## Interactions and regulation (reference wiring, genes placed by orthology)
Sulfate/Thiosulfate is linked to the complex of cysA + cysW + cysU + cysP (relation type not given).
Orthophosphate is linked to the complex of pstB + pstA + pstC + pstS (relation type not given).
L-Lysine/L-Arginine/L-Ornithine is linked to the complex of argT + hisQ + hisM + hisP (relation type not given).
L-Glutamine is linked to the complex of glnQ + glnP + glnH (relation type not given).
Orthophosphoric monoester is linked to the complex of phnC + phnE + phnD (relation type not given).
L-Histidine is linked to the complex of hisP + hisQ + hisM + hisJ (relation type not given).
Taurine is linked to the complex of tauB + tauC + tauA (relation type not given).
Alkanesulfonate is linked to the complex of ssuB + ssuC + ssuA (relation type not given).
L-Arginine is linked to the complex of artP + artQ + artM + artI + artJ (relation type not given).
L-Glutamate/L-Aspartate is linked to the complex of gltL + gltJ + gltK + gltI (relation type not given).
Spermidine/Putrescine is linked to the complex of potA + potB + potC + potD (relation type not given).
Thiamine is linked to the complex of thiQ + thiP + tbpA (relation type not given).
Fe3+ is linked to the complex of afuC + afuB + afuA (relation type not given).
Molybdate is linked to the complex of modF + modC + modB + modA (relation type not given).
L-Cystine is linked to the complex of yecC + yecS + fliY (relation type not given).
L-Amino acid is linked to the complex of yhdZ + yhdX + yhdW (relation type not given).
Lipoprotein is linked to the complex of lolD + lolC/lolE (relation type not given).
Putrescine is linked to the complex of potI + potG + potF + potH (relation type not given).
Lipopolysaccharide is linked to the complex of lptB + yjgQ/G2583_3705 [lptG] + yjgP/G2583_3706 [lptF] (relation type not given).
Heme is linked to the complex of ccmA + ccmB + ccmC (relation type not given).
Maltose/Maltodextrin is linked to the complex of malK/ycjV + malG + malF + malE (relation type not given).
Betaine/Choline/L-Proline is linked to the complex of proV + proW + proX (relation type not given).
Betaine/Choline/L-Proline is linked to the complex of yehX + yehW/yehY + osmF (relation type not given).
Galactose oligosaccharide/Cyclomaltodextrin/Maltodextrin is linked to malK/ycjV (relation type not given).
L-Valine/L-Leucine/L-Isoleucine is linked to the complex of livF + livG + livM + livH + livK/livJ (relation type not given).
Melibiose/Raffinose/Isomaltotriose is linked to ycjV (relation type not given).
Mannitol/D-Sorbitol is linked to malK/ycjV (relation type not given).
D-Methionine is linked to the complex of metN + metI + metQ/nlpA (relation type not given).
Sucrose/Maltose/alpha,alpha-Trehalose is linked to ycjV (relation type not given).
Oligopeptide is linked to the complex of oppF + oppD + oppC + oppB + oppA/mppA (relation type not given).
Dipeptide/Heme/5-Aminolevulinate is linked to the complex of dppF + dppD + dppC + dppB + dppA (relation type not given).
alpha,alpha-Trehalose/Maltose is linked to malK (relation type not given).
Glutathione is linked to the complex of gsiA + gsiD + gsiC + gsiB (relation type not given).
Nickel(2+) is linked to the complex of nikE + nikD + nikC + nikB + nikA (relation type not given).
Cellobiose is linked to ycjV (relation type not given).
alpha-1,5-L-Arabinobiose/alpha-1,5-L-Arabinotriose/alpha-1,5-L-Arabinotetraose is linked to ycjV (relation type not given).
Chitobiose is linked to ycjV (relation type not given).
Phospholipid is linked to the complex of yrbF + yrbE + yrbC + yrbD + yrbB (relation type not given).
Vitamin B12 is linked to the complex of btuD + btuC + btuF (relation type not given).
Coelichelin/Fe-enterobactin is linked to the complex of fepB + fepD + fepC + fepG (relation type not given).
Fe(III)hydroxamate is linked to the complex of fhuD + fhuB + fhuC (relation type not given).
D-Glucose/D-Mannose is linked to ycjV (relation type not given).
Zinc cation is linked to the complex of znuC + znuB + znuA (relation type not given).
L-Arabinose is linked to the complex of araG + araH + araF (relation type not given).
Methyl beta-D-galactoside is linked to the complex of mglA + mglC + mglB (relation type not given).
D-Xylose is linked to the complex of xylG + xylH + xylF (relation type not given).
AI-2/D-Ribose/D-Xylose is linked to the complex of rbsA/G2583_4916 [rbsA] + rbsC/G2583_4915 [rbsC] + rbsB/G2583_4914 [rbsB] (relation type not given).
D-Galactofuranose is linked to the complex of ytfQ + ytfR + ytfT/yjfF (relation type not given).
AI-2 is linked to the complex of lsrA + lsrD + lsrC + lsrB (relation type not given).
Biotin is linked to the complex of G2583_3584 [ecfT] + G2583_3585 [ecfA1] + G2583_3586 [ecfA2] (relation type not given).
sn-Glycerol 3-phosphate is linked to the complex of ugpC + ugpE + ugpA + ugpB (relation type not given).

## Genes
cysP (G2583_2956): Sulfate/thiosulfate ABC transporter, periplasmic sulfate/thiosulfate-binding protein [K02048]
○ ○ ○ ○
▶ The problem: Repeat exactly the lines above from the one with "Heme is linked" up to and including the one with "Galactose oligosaccharide/Cyclomaltodextrin/Maltodextrin is". No other line belongs in the reply.

▶ Task response:
Heme is linked to the complex of ccmA + ccmB + ccmC (relation type not given).
Maltose/Maltodextrin is linked to the complex of malK/ycjV + malG + malF + malE (relation type not given).
Betaine/Choline/L-Proline is linked to the complex of proV + proW + proX (relation type not given).
Betaine/Choline/L-Proline is linked to the complex of yehX + yehW/yehY + osmF (relation type not given).
Galactose oligosaccharide/Cyclomaltodextrin/Maltodextrin is linked to malK/ycjV (relation type not given).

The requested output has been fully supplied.